Exchange and demand reactions in Geodermatophilus saharensis DSM 45423
Subsystem of EMBL GEMs Geodermatophilus saharensis DSM 45423, a genome-scale metabolic model of Geodermatophilus saharensis DSM 45423. It holds 140 reactions.

Boundary reactions, extracellular space, both ways: D-Glucose; H2O; 2',3'-Cyclic AMP; 2',3'-Cyclic CMP; 2',3'-Cyclic GMP; 2',3'-Cyclic UMP; H+; 2-Phosphoglycolate; 3'-AMP; 3'-cmp; 3'-GMP; 3 Hydroxyphenylacetic acid; L-alanine-D-glutamate-meso-2,6-diaminoheptanedioate; 3'-UMP; 4-Hydroxybenzaldehyde; Chloride; Dextrin; L-Arabinose; L Arabinitol; 4-Aminobutanoate; Acetaldehyde; Choline; Phosphate; Acetyl-cystine-bimane; Adenosine; Inosine; Ammonium; L-Malate; L-Glutamine; L-Threonine; L-Arginine; AMP; Cys-Gly; Maltose; N-Acetyl-D-glucosamine(anhydrous)N-Acetylmuramic acid; D Arabinose; L-Lysine; Ornithine; L-Aspartate; Potassium; L-Proline; Beta-Alanine; Cellobiose; Bimane; Benzyl alcohol; Benzoate; Calcium; Citrate; Magnesium; Mn2+; Co2+; Zinc; Succinate; Formate; CMP; CO2; Cytosine; Cu2+; O2; L-Glutamate; Deoxyadenosine; DAMP; Decanoate (n-C10:0); DCMP; Deoxycytidine; 2-Dehydro-3-deoxy-D-gluconate; DGMP; Deoxyguanosine; D-Lactate; Dimethyl sulfide; Dimethyl sulfoxide; DTMP; Tetradecanoate (n-C14:0); Ethanolamine; Fe2+; Enterochelin; Fe-enterobactin; Folate; D-Fructose; Fumarate; Sn-Glycero-3-phosphoethanolamine; D-Galactose; D-Gluconate; D Gluconate; D-Glucuronate; Beta-1,3/1,4-glucan (Barley, n=6, Glc beta1->3,4 Glc); Beta-1,3/1,4-glucan (Barley, n=4, Glc beta1->3,4 Glc); D-Glyceraldehyde; Glycine betaine; Glycerol; GMP; Guanosine; Guanine; Hydrogen sulfide; Protoheme; 4-Hydroxyphenylacetate; Hypoxanthine; IMP; Myo-Inositol; Alpha L Arabinan; Lactose; Laminaribiose; Maltoheptaose; D-Mannose; Molybdate; Undecaprenyl-diphospho-N-acetylmuramoyl-(N-acetylglucosamine)-L-ala-D-glu-meso-2,6-diaminopimeloyl-D-ala-D-ala; UMP; Nitric oxide; Undecaprenyl diphosphate galactose-rhamnose-mannose-abequose-acetyl; Octanoate (n-C8:0); Phenylacetic acid; (R)-Pantothenate; L-Prolinylglycine; Pyridoxine; Sulfate; Raffinose; Urea; D-Ribose; L-Rhamnose; Salmochelin-S4; D-Sorbitol; Shikimate; Sulfur; Sucrose; Thiamin; Trehalose; Thiosulfate; Tetradecenoate (n-C14:1); Uracil; Xanthosine 5'-phosphate; Xanthosine; Xylan (12 backbone units, 3 glcur side chain); Xylan (4 backbone units, 1 glcur side chain); Xylan (8 backbone units, 2 glcur side chain); Xylotriose; D-Xylose; Xylobiose.
Boundary reactions, cytosol, leaves the system: 4-Hydroxy-benzyl alcohol; Bis-molybdopterin guanine dinucleotide; Siroheme.
Target: Zmynd10
Organism: Rattus norvegicus (translated from human by orthology)
Evidence: text mining, prediction, high-throughput screens or automatic expansion of pathway diagrams; not curated as such by hand
Identifier: Q6AXZ5
Protein name: Zinc finger MYND domain-containing protein 10

Text-mined or predicted regulation:
1. Transcription factors without a cited paper, each regulates transcription of Zmynd10: A0A8I5ZMQ8, E2f4, Foxa1 [PAZAR, DoRothEA confidence D]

## WORK REQUEST
Restate word for word the lines running from the line that holds "Text-mined or predicted" to the final line of the entries.

## ANSWER TO THE PROBLEM
Text-mined or predicted regulation:
1. Transcription factors without a cited paper, each regulates transcription of Zmynd10: A0A8I5ZMQ8, E2f4, Foxa1 [PAZAR, DoRothEA confidence D]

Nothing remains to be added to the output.